Ve ne do le conclusioni di questo libro: “In vent’anni [Berlusconi] ha avuto maggioranze parlamentari schiaccianti, oltre a un potere mediatico, economico, sociale, culturale senza paragoni. Poteva fare e disfare riforme per migliorare la vita degli italiani, ma ha pensato solo alla propria. Poteva trasformare il lavoro con gli investimenti sulla innovazione, il fisco con i controlli, la burocrazia con la semplificazione. Ha preferito non intaccare il potere dei grandi gruppi e le rendite di quelli piccoli. Non ha fatto la lotta all’evasione, anzi l’ha giustificata come ‘diritto naturale’ contro lo Stato esattore. Non ha sciolto gli ingorghi della burocrazia, il suo potere, i suoi privilegi. Poteva allargare i diritti civili e allargarli almeno in senso liberale, ha preferito obbedire alla chiesa peggiore e occuparsi dei propri”.
Non so a quale leader politico italiano dei nostri giorni stia pensando Corrias nel momento che muove questi rimproveri a Berlusconi, quale leader italiano cioè abbia fatto quello che lui avrebbe voluto Berlusconi facesse. Quel leader ci fosse, io mi butterei subito ai suoi piedi. Solo che la politica non è il terreno di ciò che è assoluto, bensì il campo largo dei colori intermedi. Nel caso di Berlusconi fa parte dei colori intermedi l’aver dato forza per primo alle televisioni private, sui cui messaggi oggi si basano dal primo all’ultimo i paragrafi della discussione politica corrente. Come pure l’aver rotto la tradizionale e secca dicotomia destra-sinistra della politica italiana mutandone le carte in tavola. Metto nel conto, e il mio amico Corrias me lo perdoni, il fatto che tutte le volte che ho avuto dei contatti personali con Berlusconi lui fosse squisito. Per carità, non pensiate neppure per un attimo che io sia un berlusconiano calzato e vestito: mai ho votato per le sue truppe. Non ho dimenticato però che gli fosse vicino il socialista Bettino Craxi, uno per il quale eccome se ho votato. E che Craxi sia stato un protagonista della vita politica italiana, quello è ben più che un colore intermedio. E’ il fatto più notevole della storia italiana di quest’ultimo mezzo secolo. Una storia di cui puoi prendere quello che vuoi, quello che ti piace e quello che non ti piace, ma sempre ci troverai un Berlusconi protagonista. Perché era quello che aveva più soldi di tutti, direte. Solo un ebete potrebbe negarlo. Soldi che non sempre ha usato come avrebbe fatto al suo posto un sacerdote. Non nego neppure questo, anche se di sacerdoti non mi pare che la politica italiana abbia sovrabbondato in questi ultimi decenni. Tanto è vero che la volta in cui alla Camera Craxi lo chiese ad alta voce se ce ne fossero di sacerdoti fra gli uomini che vivevano di politica e che lo stavano ascoltando, non si alzò nessuno a dirsi “presente”.

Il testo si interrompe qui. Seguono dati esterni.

# Streptomycin biosynthesis - Pantoea phytobeneficialis
KEGG pathway ppho00521
Organism: Pantoea phytobeneficialis (Prokaryotes > Bacteria > Enterobacteria > Pantoea)
Class: Metabolism > Biosynthesis of other secondary metabolites

Streptomycin is an aminocyclitol-aminoglycoside antibiotic produced by Streptomyces griseus. Streptomycin consists of aminocyclitol (streptidine), 6-deoxyhexose (streptose), and N-methyl-L-glucosamine moieties, which are formed by independent biosynthetic pathways. All of the moieties are derived from D-glucose. The streptidine moiety is synthesized via myo-inositol, which is then oxidized at C-1 and transaminated to give scyllo-inosamine. After phosphorylation, the compound is transamidinated by arginine. The same procedure is repeated at the C-3 position. The streptose moiety is made from D-glucose via a dTDP-glucose pathway. The exact biosynthetic route for the N-methyl-L-glucosamine moiety is unknown, though the biosynthetic gene cluster have been proposed.

[dTDP-L-Rha biosynthesis, Glc-1P => dTDP-L-Rha (module M00793, complete in this genome)]
1) D-Glucose 1-phosphate => dTDP-glucose. dTTP + D-Glucose 1-phosphate <=> Diphosphate + dTDP-glucose (R02328, EC 2.7.7.24). Catalysed by glucose-1-phosphate thymidylyltransferase: rfbA (CTZ24_15685).
2) dTDP-glucose => dTDP-4-oxo-6-deoxy-D-glucose. dTDP-glucose <=> dTDP-4-oxo-6-deoxy-D-glucose + H2O (R06513, EC 4.2.1.46). Catalysed by dTDP-glucose 4,6-dehydratase: rfbB (CTZ24_15675).
3) dTDP-4-oxo-6-deoxy-D-glucose <=> dTDP-4-dehydro-beta-L-rhamnose (R06514, EC 5.1.3.13). Catalysed by dTDP-4-dehydrorhamnose 3,5-epimerase: rfbC (CTZ24_15690).
4) dTDP-4-dehydro-beta-L-rhamnose => dTDP-L-rhamnose. dTDP-L-rhamnose + NADP+ <=> dTDP-4-dehydro-beta-L-rhamnose + NADPH + H+ (R02777, EC 1.1.1.133). Catalysed by dTDP-4-dehydrorhamnose reductase: CTZ24_15680, rfbD (CTZ24_16810).

[Further reactions]
  D-Glucose 1-phosphate <=> D-Glucose 6-phosphate (R08639, EC 5.4.2.2). Catalysed by phosphoglucomutase: CTZ24_05690.
  1D-myo-Inositol 3-phosphate => myo-Inositol. 1D-myo-Inositol 3-phosphate + H2O <=> myo-Inositol + Orthophosphate (R01187, EC 3.1.3.25). Catalysed by myo-inositol-1(or 4)-monophosphatase: CTZ24_04705, CTZ24_13885, CTZ24_21365, CTZ24_26105.
  myo-Inositol => 2,4,6/3,5-Pentahydroxycyclohexanone. myo-Inositol + NAD+ <=> 2,4,6/3,5-Pentahydroxycyclohexanone + NADH + H+ (R01183, EC 1.1.1.18). Catalysed by myo-inositol 2-dehydrogenase / D-chiro-inositol 1-dehydrogenase: CTZ24_02015, CTZ24_18925, iolG (CTZ24_21115).
  D-Glucose => D-Glucose 6-phosphate. ATP + D-Glucose <=> ADP + D-Glucose 6-phosphate (R00299, EC 2.7.1.2). Catalysed by glucokinase: CTZ24_14505.

[Compounds on the map]
D-Glucose; D-Glucose 6-phosphate; D-Glucose 1-phosphate; myo-Inositol; Streptomycin; dTDP-4-dehydro-beta-L-rhamnose; 2,4,6/3,5-Pentahydroxycyclohexanone; dTDP-glucose; Streptidine 6-phosphate; Streptomycin 6-phosphate; 1-Amino-1-deoxy-scyllo-inositol; Dihydrostreptomycin 6-phosphate; 1-Amino-1-deoxy-scyllo-inositol 4-phosphate; 1-Guanidino-1-deoxy-scyllo-inositol 4-phosphate; 1D-1-Guanidino-3-amino-1,3-dideoxy-scyllo-inositol; dTDP-L-rhamnose; dTDP-L-dihydrostreptose; 1D-myo-Inositol 3-phosphate; 1-Guanidino-1-deoxy-scyllo-inositol; 1D-1-Guanidino-1-deoxy-3-dehydro-scyllo-inositol; O-(1->4)-alpha-L-Dihydrostreptosyl-streptidine 6-phosphate; NDP-N-methyl-L-glucosamine; N1-Amidinostreptamine 6-phosphate; dTDP-4-oxo-6-deoxy-D-glucose

[Modules complete in this genome]
  dTDP-L-Rha biosynthesis, Glc-1P => dTDP-L-Rha (M00793)

[Related pathways]
  Polyketide sugar unit biosynthesis
Inositol phosphate metabolism, Ins(1,3,4,5)P4 => Ins(1,3,4)P3 => myo-inositol (module M00131, complete in this genome)
1. 1D-myo-Inositol 1,3,4,5-tetrakisphosphate => 1D-myo-Inositol 1,3,4-trisphosphate. 1D-myo-Inositol 1,3,4,5-tetrakisphosphate + H2O <=> 1D-myo-Inositol 1,3,4-trisphosphate + Orthophosphate (R03430, EC 3.1.3.56). Catalysed by inositol polyphosphate 5-phosphatase INPP5A: INPP5A (106047331); inositol polyphosphate 5-phosphatase INPP5J/K: INPP5K (106041437), INPP5J (106047485).
2. 1D-myo-Inositol 1,3,4-trisphosphate => D-myo-Inositol 3,4-bisphosphate. 1D-myo-Inositol 1,3,4-trisphosphate + H2O <=> D-myo-Inositol 3,4-bisphosphate + Orthophosphate (R03427, EC 3.1.3.57). Catalysed by inositol polyphosphate 1-phosphatase: INPP1 (125181260).
3. D-myo-Inositol 3,4-bisphosphate => 1D-myo-Inositol 3-phosphate. D-myo-Inositol 3,4-bisphosphate + H2O <=> 1D-myo-Inositol 3-phosphate + Orthophosphate (R04372, EC 3.1.3.66). Catalysed by inositol polyphosphate-4-phosphatase: INPP4A (106035699), INPP4B (106046672).
4. 1D-myo-Inositol 3-phosphate => myo-Inositol. 1D-myo-Inositol 3-phosphate + H2O <=> myo-Inositol + Orthophosphate (R01187, EC 3.1.3.25). Catalysed by myo-inositol-1(or 4)-monophosphatase: IMPA1 (106030565), IMPA2 (106034917).

Inositol phosphate metabolism, Ins(1,3,4)P3 => phytate (module M00132, complete in this genome)
1. 1D-myo-Inositol 1,3,4-trisphosphate => 1D-myo-Inositol 1,3,4,6-tetrakisphosphate. ATP + 1D-myo-Inositol 1,3,4-trisphosphate <=> ADP + 1D-myo-Inositol 1,3,4,6-tetrakisphosphate (R03429, EC 2.7.1.159). Catalysed by inositol-1,3,4-trisphosphate 5/6-kinase / inositol-tetrakisphosphate 1-kinase: ITPK1 (106033487).
2. 1D-myo-Inositol 1,3,4,6-tetrakisphosphate => 1D-myo-Inositol 1,3,4,5,6-pentakisphosphate. ATP + 1D-myo-Inositol 1,3,4,6-tetrakisphosphate <=> ADP + 1D-myo-Inositol 1,3,4,5,6-pentakisphosphate (R03478, EC 2.7.1.140). Catalysed by inositol-polyphosphate multikinase: IPMK (106030987).
3. 1D-myo-Inositol 1,3,4,5,6-pentakisphosphate => Phytic acid. Phytic acid + ADP <=> 1D-myo-Inositol 1,3,4,5,6-pentakisphosphate + ATP (R05202, EC 2.7.1.158). Catalysed by inositol-pentakisphosphate 2-kinase: IPPK (106049184).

E a proposito di soldi che c’erano e non ci sono più, anche il Pci non esiste più e sono chiusi i locali dov’erano le sue tante sezioni cittadine, ivi compresa quella vicino Campo dei Fiori e non lontano da casa mia dove entravo ogni volta in punta di piedi come fosse un luogo sacro. Un aggettivo che non pertiene alla politica.